Description of the task ->
After locating the line that contains "H2O + Palmitoyl-CoA" in the records below, write out exactly that line and each line after it through the one that contains "94. Fatty-acid-CoA ligase", and nothing else.

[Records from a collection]
::::::::

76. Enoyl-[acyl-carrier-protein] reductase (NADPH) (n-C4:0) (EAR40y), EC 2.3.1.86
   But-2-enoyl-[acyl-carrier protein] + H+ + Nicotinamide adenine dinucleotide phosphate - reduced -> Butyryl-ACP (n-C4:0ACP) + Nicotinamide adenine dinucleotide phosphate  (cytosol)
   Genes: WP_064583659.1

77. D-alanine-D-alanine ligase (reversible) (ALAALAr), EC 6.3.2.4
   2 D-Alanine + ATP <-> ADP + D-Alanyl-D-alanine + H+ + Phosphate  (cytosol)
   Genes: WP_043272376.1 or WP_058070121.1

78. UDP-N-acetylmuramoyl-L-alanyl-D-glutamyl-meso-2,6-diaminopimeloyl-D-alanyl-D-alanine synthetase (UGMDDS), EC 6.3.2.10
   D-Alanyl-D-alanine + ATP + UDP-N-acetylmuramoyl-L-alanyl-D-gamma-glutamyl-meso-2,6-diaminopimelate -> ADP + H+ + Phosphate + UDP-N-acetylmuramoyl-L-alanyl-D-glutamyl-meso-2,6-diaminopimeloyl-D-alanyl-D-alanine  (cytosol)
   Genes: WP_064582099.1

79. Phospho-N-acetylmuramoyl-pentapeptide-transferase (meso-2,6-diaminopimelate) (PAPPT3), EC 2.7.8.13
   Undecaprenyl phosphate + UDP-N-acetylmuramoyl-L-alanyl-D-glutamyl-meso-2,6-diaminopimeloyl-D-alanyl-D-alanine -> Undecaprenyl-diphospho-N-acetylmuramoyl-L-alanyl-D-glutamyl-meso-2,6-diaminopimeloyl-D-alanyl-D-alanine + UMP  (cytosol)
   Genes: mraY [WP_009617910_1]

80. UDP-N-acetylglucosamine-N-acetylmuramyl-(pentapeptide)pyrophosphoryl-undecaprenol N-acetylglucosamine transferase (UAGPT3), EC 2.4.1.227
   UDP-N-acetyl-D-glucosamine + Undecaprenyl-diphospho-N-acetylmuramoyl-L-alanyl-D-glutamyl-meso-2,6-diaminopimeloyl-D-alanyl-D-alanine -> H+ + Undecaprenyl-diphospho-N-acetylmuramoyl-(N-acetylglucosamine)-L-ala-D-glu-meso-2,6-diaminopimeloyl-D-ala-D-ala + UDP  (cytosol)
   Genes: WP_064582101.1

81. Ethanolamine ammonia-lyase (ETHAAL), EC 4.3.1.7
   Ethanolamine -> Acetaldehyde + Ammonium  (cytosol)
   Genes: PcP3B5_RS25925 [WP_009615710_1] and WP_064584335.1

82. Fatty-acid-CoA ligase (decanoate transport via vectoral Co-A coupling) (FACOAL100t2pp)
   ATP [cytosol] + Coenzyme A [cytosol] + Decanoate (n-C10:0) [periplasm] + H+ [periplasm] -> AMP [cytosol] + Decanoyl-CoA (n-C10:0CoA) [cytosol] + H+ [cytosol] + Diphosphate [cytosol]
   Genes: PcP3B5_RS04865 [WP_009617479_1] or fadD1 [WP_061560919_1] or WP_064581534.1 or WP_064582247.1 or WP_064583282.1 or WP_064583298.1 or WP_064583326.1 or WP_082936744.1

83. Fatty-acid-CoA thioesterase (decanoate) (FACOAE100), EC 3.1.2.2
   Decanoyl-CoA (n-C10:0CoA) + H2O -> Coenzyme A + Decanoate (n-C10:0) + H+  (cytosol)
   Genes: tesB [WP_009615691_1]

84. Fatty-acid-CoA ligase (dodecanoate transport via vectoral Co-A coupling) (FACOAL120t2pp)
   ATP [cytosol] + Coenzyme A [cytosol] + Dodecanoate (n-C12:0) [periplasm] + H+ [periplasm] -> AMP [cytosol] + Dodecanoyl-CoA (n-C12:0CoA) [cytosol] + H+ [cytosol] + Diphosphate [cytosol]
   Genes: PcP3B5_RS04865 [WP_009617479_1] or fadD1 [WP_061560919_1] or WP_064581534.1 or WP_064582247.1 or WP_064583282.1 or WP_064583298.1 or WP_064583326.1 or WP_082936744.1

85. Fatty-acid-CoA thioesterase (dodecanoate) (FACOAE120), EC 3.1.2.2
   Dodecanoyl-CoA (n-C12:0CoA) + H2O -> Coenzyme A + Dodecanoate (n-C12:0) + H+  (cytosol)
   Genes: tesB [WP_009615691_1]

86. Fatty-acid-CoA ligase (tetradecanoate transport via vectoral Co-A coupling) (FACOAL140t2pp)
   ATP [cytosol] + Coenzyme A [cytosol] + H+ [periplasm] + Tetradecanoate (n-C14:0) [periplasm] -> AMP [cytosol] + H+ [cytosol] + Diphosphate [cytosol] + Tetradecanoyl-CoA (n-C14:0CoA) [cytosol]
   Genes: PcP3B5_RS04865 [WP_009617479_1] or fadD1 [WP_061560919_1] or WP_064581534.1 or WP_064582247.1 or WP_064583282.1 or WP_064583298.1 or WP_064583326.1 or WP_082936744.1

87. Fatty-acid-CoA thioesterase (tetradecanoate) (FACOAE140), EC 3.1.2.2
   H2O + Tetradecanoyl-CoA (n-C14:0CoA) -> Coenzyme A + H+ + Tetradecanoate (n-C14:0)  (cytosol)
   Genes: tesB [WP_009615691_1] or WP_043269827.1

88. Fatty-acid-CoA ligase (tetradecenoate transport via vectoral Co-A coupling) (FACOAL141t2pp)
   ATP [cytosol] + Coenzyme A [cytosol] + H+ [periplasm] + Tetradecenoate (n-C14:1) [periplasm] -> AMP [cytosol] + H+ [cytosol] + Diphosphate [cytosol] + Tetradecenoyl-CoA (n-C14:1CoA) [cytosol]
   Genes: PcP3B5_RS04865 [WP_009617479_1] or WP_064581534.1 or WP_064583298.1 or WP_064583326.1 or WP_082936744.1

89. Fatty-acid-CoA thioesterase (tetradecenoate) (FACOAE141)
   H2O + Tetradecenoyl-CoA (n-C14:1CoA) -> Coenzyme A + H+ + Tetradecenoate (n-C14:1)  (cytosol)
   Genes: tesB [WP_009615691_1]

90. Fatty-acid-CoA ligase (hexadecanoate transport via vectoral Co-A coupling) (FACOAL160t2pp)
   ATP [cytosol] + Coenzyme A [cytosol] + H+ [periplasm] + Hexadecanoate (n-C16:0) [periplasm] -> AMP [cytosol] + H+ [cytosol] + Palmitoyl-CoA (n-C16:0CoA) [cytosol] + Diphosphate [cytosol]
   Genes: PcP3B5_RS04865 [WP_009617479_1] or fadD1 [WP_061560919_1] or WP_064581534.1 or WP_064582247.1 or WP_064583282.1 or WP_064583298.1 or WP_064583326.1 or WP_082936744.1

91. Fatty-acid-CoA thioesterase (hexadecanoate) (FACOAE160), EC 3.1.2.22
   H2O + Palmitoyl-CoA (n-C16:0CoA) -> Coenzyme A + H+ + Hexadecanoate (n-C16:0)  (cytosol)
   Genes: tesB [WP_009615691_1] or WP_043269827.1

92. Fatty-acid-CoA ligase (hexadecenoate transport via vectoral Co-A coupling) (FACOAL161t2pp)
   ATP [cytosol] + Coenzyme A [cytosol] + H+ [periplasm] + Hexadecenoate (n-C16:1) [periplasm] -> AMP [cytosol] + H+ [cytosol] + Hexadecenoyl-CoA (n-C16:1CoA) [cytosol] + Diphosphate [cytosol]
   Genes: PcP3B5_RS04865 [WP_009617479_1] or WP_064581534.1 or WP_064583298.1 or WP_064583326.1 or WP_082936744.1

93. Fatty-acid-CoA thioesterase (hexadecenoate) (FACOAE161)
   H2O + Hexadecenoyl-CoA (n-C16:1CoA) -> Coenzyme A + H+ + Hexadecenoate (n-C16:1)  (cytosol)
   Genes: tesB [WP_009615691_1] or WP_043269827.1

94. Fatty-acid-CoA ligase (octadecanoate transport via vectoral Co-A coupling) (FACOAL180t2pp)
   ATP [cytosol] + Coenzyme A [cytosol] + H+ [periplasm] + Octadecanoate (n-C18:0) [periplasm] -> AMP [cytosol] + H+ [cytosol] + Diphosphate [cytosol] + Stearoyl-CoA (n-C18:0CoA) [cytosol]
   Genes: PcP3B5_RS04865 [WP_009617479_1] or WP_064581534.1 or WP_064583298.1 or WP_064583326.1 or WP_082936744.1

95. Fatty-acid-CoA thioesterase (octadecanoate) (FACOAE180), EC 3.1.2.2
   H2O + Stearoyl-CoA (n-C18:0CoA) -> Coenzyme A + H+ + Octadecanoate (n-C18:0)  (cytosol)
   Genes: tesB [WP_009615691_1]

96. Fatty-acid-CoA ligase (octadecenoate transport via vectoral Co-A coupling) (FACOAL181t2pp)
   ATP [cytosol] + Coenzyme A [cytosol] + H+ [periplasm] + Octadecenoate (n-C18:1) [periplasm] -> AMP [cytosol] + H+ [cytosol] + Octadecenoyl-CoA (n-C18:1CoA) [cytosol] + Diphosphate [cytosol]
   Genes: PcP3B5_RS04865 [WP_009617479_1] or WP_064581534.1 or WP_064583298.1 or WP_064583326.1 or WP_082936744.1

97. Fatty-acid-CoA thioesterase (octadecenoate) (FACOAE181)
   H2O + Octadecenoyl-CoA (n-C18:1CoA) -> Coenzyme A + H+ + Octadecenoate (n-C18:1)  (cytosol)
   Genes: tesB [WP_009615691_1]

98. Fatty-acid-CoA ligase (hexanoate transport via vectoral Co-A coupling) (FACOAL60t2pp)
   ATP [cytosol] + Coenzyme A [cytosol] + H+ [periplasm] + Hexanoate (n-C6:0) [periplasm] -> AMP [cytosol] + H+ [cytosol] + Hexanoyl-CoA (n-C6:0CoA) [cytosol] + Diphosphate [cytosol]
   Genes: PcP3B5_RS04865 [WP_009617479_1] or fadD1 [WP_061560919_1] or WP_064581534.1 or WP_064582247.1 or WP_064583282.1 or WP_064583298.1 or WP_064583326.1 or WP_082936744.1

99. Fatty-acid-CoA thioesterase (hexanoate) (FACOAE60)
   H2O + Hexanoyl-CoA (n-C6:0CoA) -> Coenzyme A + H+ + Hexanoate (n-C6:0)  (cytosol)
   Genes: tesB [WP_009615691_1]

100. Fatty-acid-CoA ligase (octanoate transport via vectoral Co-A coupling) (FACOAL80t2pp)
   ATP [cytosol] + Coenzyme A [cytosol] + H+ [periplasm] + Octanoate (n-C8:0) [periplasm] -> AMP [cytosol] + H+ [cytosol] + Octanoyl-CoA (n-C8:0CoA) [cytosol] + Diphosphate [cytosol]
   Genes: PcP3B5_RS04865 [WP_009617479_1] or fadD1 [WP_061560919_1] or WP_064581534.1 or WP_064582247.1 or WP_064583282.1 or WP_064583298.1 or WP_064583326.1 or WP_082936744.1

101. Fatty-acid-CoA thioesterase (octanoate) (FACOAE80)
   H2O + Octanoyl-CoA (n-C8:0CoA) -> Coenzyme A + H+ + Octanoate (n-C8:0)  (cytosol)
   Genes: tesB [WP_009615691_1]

::::::::

Result of the task ->
   H2O + Palmitoyl-CoA (n-C16:0CoA) -> Coenzyme A + H+ + Hexadecanoate (n-C16:0)  (cytosol)
   Genes: tesB [WP_009615691_1] or WP_043269827.1

92. Fatty-acid-CoA ligase (hexadecenoate transport via vectoral Co-A coupling) (FACOAL161t2pp)
   ATP [cytosol] + Coenzyme A [cytosol] + H+ [periplasm] + Hexadecenoate (n-C16:1) [periplasm] -> AMP [cytosol] + H+ [cytosol] + Hexadecenoyl-CoA (n-C16:1CoA) [cytosol] + Diphosphate [cytosol]
   Genes: PcP3B5_RS04865 [WP_009617479_1] or WP_064581534.1 or WP_064583298.1 or WP_064583326.1 or WP_082936744.1

93. Fatty-acid-CoA thioesterase (hexadecenoate) (FACOAE161)
   H2O + Hexadecenoyl-CoA (n-C16:1CoA) -> Coenzyme A + H+ + Hexadecenoate (n-C16:1)  (cytosol)
   Genes: tesB [WP_009615691_1] or WP_043269827.1

94. Fatty-acid-CoA ligase (octadecanoate transport via vectoral Co-A coupling) (FACOAL180t2pp)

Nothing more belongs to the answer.